Despite its long history, this classical reaction had received relatively little attention in comparison with other methods for indole synthesis, owing to the reactions harsh conditions, poor yields and unpredictable regioselectivity. Recently, milder methods have been developed, including the use of lithium bromide as a catalyst and an improved procedure involving the use of microwave irradiation.

== History ==
What is now known as the Bischler-Möhlau indole synthesis was discovered and formulated through the separate, but complimentary, findings of German Scientist Richard Möhlau in 1882 and Russia-born German chemist August Bischler (with partner H. Brion) in 1892. These two researchers did not collaborate with each other, but instead independently developed very similar procedures starting from an aromatic ketone structure with an excess of some aniline and ultimately producing a product. The images below depict the original indole synthesis equations written by Möhlau and Bischler, respectively:

This equation depicts Richard Möhlau's original chemical description of this indole synthesis, as it appeared in "Ueber die Einwirkung primärer aromatischer Aminbasen auf Acetophenonbromid"

Indole Synthesis
| Bischler | C_{6}H_{5}COCH_{2}Br + NH_{3} = C_{8}H_{7}N +HBr + H_{2}O |
| Möhlau | C_{6}H_{5}COCH_{2}Cl + NH3 = C_{6}H_{5}CNCH_{2} + HCl + H2O |
(equation notation written as seen in the original articles)
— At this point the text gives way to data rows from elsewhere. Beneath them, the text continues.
- BMP2: 20p12.3 microdeletion syndrome (ORPHA:261295, very frequent)
- BMP4: microphthalmia with brain and digit anomalies (OMIM:607932, 20/20); Microphthalmia with brain and digit anomalies (ORPHA:139471, frequent)
- BMPER: diaphanospondylodysostosis (OMIM:608022)
- BOLA3: multiple mitochondrial dysfunctions syndrome 2 (OMIM:614299, 1/1); Multiple mitochondrial dysfunctions syndrome type 2 (ORPHA:401874, frequent)
- BORCS5: Infantile osteopetrosis with neuroaxonal dysplasia (ORPHA:85179, frequent)
- BORCS8: neurodegeneration, infantile-onset, with optic atrophy and brain abnormalities (OMIM:620987, 5/5)
- BPTF: neurodevelopmental disorder with dysmorphic facies and distal limb anomalies (OMIM:617755, 10/10)
- BRAF (B-Raf proto-oncogene, serine/threonine kinase): Craniopharyngioma (ORPHA:54595, very rare); Noonan syndrome with multiple lentigines (ORPHA:500, occasional); Cardiofaciocutaneous syndrome (ORPHA:1340, very frequent)
- BRAT1: neurodevelopmental disorder with cerebellar atrophy and with or without seizures (OMIM:618056, 1/1); neonatal-onset encephalopathy with rigidity and seizures (OMIM:614498, 2/2)
- BRCA1: Fanconi anemia (ORPHA:84, frequent); Fanconi anemia, complementation group S (OMIM:617883, 1/1)
- BRCA2: Fanconi anemia (ORPHA:84, frequent)
- BRCC3: Moyamoya angiopathy-short stature-facial dysmorphism-hypergonadotropic hypogonadism syndrome (ORPHA:280679, occasional)
- BRD4: Cornelia de Lange syndrome 6 (OMIM:620568, 15/15)
- BRF1: Cerebellar-facial-dental syndrome (ORPHA:444072, very frequent); cerebellar-facial-dental syndrome (OMIM:616202, 6/6)
- BRIP1: Fanconi anemia (ORPHA:84, frequent); Fanconi anemia complementation group J (OMIM:609054)
- BTD: biotinidase deficiency (OMIM:253260, 29/41); Biotinidase deficiency (ORPHA:79241, occasional)
- BUB1: Mosaic variegated aneuploidy syndrome (ORPHA:1052, frequent)
- BUB1B: Mosaic variegated aneuploidy syndrome (ORPHA:1052, frequent)
- BUB3: Mosaic variegated aneuploidy syndrome (ORPHA:1052, frequent)
- C12orf57: temtamy syndrome (OMIM:218340, 5/5)
- C19orf12 (chromosome 19 open reading frame 12): neurodegeneration with brain iron accumulation 4 (OMIM:614298, occasional)
- C1GALT1C1 (C1GALT1 specific chaperone 1): hemolytic uremic syndrome, atypical, 8, with rhizomelic short stature (OMIM:301110, 2/2)
- C2CD3 (C2 domain containing 3 centriole elongation regulator): orofaciodigital syndrome type 14 (OMIM:615948); Orofaciodigital syndrome type 14 (ORPHA:434179, frequent)
- C2orf69: combined oxidative phosphorylation deficiency 53 (OMIM:619423, 12/12)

Being that both scientists had published their works for indole synthesis within the same decade, the general indole synthesis process was given the name Bischler-Möhlau indole synthesis.

This original procedure for the indole synthesis is known to have inconsistent results and yields, but has been modified into new indole synthesis procedures:

- Buu-Hoï Modified Indole Synthesis
- Blackhall and Thomson Modified Indole Synthesis
- Japp and Murray Modified Indole Synthesis

== Reaction mechanism ==
The first two step involve the reaction of the α-bromo-acetophenone with molecules of aniline to form intermediate 4. The charged aniline forms a decent enough leaving group for an electrophilic cyclization to form intermediate 5, which quickly aromatizes and tautomerizes to give the desired indole 7.